■ What the exercise asks:
Beginning with the line that holds "Paper: PMC10716579" in the data below, give again every line through the one that holds "Paper: PMC6994867", exactly as written.
◇ ◇ ◇ ◇ ◇ ◇ ◇
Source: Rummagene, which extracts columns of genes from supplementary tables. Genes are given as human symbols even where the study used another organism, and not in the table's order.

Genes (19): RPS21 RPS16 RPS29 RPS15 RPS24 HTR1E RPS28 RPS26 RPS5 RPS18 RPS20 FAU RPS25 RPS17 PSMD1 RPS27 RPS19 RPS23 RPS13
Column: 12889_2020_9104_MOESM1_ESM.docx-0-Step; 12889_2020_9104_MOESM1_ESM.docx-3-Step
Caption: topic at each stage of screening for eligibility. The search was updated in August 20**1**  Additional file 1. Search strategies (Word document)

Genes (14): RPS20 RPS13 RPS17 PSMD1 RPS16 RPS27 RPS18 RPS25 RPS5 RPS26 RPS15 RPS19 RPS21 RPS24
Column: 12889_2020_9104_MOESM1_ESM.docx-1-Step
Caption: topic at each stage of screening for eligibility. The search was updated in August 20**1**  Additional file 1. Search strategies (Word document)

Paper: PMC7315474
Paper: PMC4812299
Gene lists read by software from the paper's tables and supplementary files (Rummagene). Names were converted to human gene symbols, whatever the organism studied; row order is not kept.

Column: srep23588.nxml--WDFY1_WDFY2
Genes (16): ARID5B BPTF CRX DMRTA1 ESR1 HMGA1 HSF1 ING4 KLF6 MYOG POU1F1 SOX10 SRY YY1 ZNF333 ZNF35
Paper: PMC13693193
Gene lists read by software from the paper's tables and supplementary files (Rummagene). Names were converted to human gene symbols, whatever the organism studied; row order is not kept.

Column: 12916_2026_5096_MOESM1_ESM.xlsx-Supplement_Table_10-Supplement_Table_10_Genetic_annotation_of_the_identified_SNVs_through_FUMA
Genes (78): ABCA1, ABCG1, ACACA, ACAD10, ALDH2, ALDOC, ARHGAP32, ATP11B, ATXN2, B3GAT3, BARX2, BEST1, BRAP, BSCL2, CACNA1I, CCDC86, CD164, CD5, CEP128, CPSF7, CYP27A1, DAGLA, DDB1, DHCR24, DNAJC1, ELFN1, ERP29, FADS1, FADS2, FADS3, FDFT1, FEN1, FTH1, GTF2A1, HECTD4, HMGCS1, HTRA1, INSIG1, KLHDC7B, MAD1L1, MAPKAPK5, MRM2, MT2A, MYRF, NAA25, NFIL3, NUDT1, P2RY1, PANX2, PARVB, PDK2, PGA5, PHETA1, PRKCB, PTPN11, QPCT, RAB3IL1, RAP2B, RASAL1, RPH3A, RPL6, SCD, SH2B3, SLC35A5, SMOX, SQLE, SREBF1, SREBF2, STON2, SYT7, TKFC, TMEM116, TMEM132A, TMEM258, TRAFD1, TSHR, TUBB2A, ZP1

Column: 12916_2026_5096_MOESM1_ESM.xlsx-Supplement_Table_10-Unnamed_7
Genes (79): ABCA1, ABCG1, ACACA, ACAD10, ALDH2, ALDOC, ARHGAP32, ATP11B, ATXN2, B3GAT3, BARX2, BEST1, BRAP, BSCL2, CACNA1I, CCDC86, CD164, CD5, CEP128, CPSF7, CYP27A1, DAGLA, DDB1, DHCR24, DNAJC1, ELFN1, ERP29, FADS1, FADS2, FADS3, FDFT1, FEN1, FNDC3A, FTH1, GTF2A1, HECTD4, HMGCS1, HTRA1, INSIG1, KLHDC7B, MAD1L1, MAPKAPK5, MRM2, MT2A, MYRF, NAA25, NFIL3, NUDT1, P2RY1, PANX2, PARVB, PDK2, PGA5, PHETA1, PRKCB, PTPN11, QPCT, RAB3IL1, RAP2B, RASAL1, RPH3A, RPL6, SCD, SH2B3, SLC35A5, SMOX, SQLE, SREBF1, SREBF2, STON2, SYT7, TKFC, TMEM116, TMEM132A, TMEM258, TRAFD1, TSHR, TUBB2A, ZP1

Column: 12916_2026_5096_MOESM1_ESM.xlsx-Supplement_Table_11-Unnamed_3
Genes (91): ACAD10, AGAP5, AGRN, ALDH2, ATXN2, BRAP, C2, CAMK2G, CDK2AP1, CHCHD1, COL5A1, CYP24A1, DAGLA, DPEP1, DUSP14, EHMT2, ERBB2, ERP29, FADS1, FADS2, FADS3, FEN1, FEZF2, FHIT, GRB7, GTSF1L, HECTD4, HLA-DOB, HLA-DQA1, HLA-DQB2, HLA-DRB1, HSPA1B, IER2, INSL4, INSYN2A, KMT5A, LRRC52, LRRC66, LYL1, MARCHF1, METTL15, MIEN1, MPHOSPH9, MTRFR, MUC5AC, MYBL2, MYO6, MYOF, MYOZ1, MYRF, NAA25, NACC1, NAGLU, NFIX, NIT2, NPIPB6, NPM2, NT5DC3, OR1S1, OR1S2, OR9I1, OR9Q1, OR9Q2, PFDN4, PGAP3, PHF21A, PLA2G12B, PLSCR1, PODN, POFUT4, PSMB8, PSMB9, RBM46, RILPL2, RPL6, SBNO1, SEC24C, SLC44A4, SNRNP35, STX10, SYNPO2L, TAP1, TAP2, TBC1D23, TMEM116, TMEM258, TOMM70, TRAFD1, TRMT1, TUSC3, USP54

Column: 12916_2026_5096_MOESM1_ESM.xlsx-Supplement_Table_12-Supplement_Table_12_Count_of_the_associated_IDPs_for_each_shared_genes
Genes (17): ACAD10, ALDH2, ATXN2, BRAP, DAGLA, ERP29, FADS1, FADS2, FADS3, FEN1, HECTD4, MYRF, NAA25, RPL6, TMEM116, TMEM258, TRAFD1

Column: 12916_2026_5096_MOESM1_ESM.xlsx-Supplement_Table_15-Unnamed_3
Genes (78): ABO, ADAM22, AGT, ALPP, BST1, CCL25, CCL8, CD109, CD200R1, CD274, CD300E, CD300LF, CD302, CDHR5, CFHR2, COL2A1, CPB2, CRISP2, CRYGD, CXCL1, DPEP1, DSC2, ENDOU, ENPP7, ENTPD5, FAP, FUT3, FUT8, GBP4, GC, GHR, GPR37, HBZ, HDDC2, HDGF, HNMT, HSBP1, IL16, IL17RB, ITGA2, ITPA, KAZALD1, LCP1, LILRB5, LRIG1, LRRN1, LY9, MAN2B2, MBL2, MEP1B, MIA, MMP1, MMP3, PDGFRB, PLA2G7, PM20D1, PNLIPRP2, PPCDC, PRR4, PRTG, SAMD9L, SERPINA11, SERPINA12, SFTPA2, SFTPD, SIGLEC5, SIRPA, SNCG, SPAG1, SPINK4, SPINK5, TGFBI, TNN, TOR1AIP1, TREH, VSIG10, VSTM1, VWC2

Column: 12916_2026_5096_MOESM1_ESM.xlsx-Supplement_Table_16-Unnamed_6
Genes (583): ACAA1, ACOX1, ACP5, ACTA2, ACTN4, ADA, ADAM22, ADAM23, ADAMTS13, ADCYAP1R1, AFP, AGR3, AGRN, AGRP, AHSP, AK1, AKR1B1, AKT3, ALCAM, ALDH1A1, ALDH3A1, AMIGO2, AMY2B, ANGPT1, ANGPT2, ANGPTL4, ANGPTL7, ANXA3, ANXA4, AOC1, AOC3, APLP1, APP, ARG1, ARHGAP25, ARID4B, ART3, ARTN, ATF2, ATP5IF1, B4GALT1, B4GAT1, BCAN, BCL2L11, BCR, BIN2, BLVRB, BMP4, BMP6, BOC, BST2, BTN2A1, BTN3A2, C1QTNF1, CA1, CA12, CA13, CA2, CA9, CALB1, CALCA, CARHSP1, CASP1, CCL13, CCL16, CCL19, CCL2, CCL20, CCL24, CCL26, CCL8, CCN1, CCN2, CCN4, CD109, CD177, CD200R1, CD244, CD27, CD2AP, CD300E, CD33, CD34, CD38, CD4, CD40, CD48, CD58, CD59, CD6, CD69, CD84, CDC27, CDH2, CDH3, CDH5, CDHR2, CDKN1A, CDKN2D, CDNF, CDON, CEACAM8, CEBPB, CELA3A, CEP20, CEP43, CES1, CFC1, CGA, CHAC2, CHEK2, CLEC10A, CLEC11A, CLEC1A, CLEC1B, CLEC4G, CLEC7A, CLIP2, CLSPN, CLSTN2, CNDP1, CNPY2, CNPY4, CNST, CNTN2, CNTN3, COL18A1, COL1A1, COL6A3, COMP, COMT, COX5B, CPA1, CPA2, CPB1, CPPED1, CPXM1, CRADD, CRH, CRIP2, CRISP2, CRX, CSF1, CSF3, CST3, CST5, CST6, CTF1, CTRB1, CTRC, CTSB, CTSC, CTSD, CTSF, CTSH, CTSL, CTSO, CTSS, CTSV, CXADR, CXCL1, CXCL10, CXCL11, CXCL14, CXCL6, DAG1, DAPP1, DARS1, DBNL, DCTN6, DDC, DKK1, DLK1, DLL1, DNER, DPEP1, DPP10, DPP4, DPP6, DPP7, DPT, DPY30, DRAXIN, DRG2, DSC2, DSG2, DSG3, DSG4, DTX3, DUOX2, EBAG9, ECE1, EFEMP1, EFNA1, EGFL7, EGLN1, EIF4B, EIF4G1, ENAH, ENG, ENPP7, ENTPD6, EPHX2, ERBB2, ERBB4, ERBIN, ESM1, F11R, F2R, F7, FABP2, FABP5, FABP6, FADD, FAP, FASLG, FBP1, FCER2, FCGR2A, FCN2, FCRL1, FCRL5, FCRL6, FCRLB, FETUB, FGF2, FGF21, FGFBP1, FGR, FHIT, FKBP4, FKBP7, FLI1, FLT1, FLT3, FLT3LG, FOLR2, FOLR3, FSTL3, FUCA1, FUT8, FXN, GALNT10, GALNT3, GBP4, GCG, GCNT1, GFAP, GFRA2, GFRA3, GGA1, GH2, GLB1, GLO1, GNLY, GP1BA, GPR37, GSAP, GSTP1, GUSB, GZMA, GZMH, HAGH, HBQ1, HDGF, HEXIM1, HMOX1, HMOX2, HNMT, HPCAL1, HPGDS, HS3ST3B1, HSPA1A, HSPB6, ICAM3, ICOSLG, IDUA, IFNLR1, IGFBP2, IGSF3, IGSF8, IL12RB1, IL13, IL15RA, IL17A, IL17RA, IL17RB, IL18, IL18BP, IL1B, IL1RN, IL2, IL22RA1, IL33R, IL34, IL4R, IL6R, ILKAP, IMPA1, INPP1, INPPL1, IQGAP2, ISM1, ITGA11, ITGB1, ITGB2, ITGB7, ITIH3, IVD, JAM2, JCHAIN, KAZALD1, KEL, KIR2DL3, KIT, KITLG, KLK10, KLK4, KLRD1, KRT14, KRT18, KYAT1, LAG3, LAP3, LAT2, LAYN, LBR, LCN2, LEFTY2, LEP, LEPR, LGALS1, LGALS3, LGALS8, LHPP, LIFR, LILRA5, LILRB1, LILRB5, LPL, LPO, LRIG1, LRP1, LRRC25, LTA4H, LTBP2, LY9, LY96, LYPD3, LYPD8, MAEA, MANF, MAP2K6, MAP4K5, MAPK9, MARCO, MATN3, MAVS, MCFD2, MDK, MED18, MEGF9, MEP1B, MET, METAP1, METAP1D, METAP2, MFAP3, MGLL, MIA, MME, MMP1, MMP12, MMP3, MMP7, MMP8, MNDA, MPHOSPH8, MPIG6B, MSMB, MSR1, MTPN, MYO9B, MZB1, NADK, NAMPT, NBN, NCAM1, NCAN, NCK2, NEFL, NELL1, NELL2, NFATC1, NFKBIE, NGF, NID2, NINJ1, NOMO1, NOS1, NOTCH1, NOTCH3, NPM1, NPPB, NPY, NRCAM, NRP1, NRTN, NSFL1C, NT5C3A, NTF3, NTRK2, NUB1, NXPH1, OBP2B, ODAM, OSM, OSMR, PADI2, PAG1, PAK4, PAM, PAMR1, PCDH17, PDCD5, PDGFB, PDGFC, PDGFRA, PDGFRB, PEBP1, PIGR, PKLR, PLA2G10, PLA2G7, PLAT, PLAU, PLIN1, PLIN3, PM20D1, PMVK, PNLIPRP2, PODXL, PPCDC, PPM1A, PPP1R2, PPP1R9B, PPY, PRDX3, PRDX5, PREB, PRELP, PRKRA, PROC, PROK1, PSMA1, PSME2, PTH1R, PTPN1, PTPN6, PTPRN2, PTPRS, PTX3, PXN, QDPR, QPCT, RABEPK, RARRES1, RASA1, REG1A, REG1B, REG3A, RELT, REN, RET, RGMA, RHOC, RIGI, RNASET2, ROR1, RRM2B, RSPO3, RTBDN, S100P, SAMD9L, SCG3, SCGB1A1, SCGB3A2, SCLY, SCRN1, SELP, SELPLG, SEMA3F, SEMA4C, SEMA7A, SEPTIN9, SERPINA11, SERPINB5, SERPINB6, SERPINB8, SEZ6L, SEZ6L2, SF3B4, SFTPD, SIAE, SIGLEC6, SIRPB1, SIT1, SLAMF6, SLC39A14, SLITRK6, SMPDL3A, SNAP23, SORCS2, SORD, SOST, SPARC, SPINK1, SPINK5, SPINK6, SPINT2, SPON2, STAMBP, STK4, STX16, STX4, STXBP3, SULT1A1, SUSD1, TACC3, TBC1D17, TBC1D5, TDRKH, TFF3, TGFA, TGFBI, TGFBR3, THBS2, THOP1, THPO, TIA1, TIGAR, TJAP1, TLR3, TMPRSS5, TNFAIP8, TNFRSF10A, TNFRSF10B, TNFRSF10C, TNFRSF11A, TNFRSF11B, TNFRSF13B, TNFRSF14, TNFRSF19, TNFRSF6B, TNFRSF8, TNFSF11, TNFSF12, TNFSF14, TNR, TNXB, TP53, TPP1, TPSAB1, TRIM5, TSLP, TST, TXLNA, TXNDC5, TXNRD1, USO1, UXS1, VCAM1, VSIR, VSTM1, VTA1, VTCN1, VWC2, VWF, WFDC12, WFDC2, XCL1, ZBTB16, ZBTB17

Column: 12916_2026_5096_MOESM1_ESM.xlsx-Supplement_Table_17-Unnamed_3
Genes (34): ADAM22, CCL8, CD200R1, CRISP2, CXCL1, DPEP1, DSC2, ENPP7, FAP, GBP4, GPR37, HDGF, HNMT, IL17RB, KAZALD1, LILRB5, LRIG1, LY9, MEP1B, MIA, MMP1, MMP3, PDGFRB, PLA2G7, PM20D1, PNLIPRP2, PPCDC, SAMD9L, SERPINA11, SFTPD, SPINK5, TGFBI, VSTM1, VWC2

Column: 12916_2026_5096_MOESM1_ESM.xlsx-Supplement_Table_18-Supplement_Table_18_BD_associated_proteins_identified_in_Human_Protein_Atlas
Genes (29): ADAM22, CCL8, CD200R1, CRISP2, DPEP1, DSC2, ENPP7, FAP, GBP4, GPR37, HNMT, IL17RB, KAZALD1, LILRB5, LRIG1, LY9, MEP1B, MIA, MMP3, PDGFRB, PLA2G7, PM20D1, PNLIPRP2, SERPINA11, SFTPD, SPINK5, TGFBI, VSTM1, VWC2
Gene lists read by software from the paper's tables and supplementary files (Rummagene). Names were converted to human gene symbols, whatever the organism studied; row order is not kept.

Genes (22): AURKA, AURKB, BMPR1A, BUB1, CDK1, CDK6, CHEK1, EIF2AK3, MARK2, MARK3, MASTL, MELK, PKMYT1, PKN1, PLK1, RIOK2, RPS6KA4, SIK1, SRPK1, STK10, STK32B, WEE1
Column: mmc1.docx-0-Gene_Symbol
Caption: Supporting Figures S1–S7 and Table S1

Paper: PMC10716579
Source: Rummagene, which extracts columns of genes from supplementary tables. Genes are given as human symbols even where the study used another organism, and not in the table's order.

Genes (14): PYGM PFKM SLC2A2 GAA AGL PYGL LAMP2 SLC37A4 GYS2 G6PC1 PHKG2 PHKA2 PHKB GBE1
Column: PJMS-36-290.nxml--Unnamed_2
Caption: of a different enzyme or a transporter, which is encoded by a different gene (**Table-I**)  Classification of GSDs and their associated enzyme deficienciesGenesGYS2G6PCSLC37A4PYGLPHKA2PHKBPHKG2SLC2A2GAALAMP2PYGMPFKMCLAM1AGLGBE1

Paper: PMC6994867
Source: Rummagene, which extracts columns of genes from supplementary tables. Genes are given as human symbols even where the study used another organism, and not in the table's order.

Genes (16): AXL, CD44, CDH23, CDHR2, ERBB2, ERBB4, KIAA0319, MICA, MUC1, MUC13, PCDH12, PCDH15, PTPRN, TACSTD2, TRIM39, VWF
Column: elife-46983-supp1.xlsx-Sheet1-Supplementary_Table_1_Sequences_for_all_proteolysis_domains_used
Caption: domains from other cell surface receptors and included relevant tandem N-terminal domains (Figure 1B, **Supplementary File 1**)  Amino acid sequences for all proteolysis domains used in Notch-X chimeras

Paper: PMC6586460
◇ ◇ ◇ ◇ ◇ ◇ ◇
■ Task response:
Paper: PMC10716579
Source: Rummagene, which extracts columns of genes from supplementary tables. Genes are given as human symbols even where the study used another organism, and not in the table's order.

Genes (14): PYGM PFKM SLC2A2 GAA AGL PYGL LAMP2 SLC37A4 GYS2 G6PC1 PHKG2 PHKA2 PHKB GBE1
Column: PJMS-36-290.nxml--Unnamed_2
Caption: of a different enzyme or a transporter, which is encoded by a different gene (**Table-I**)  Classification of GSDs and their associated enzyme deficienciesGenesGYS2G6PCSLC37A4PYGLPHKA2PHKBPHKG2SLC2A2GAALAMP2PYGMPFKMCLAM1AGLGBE1

Paper: PMC6994867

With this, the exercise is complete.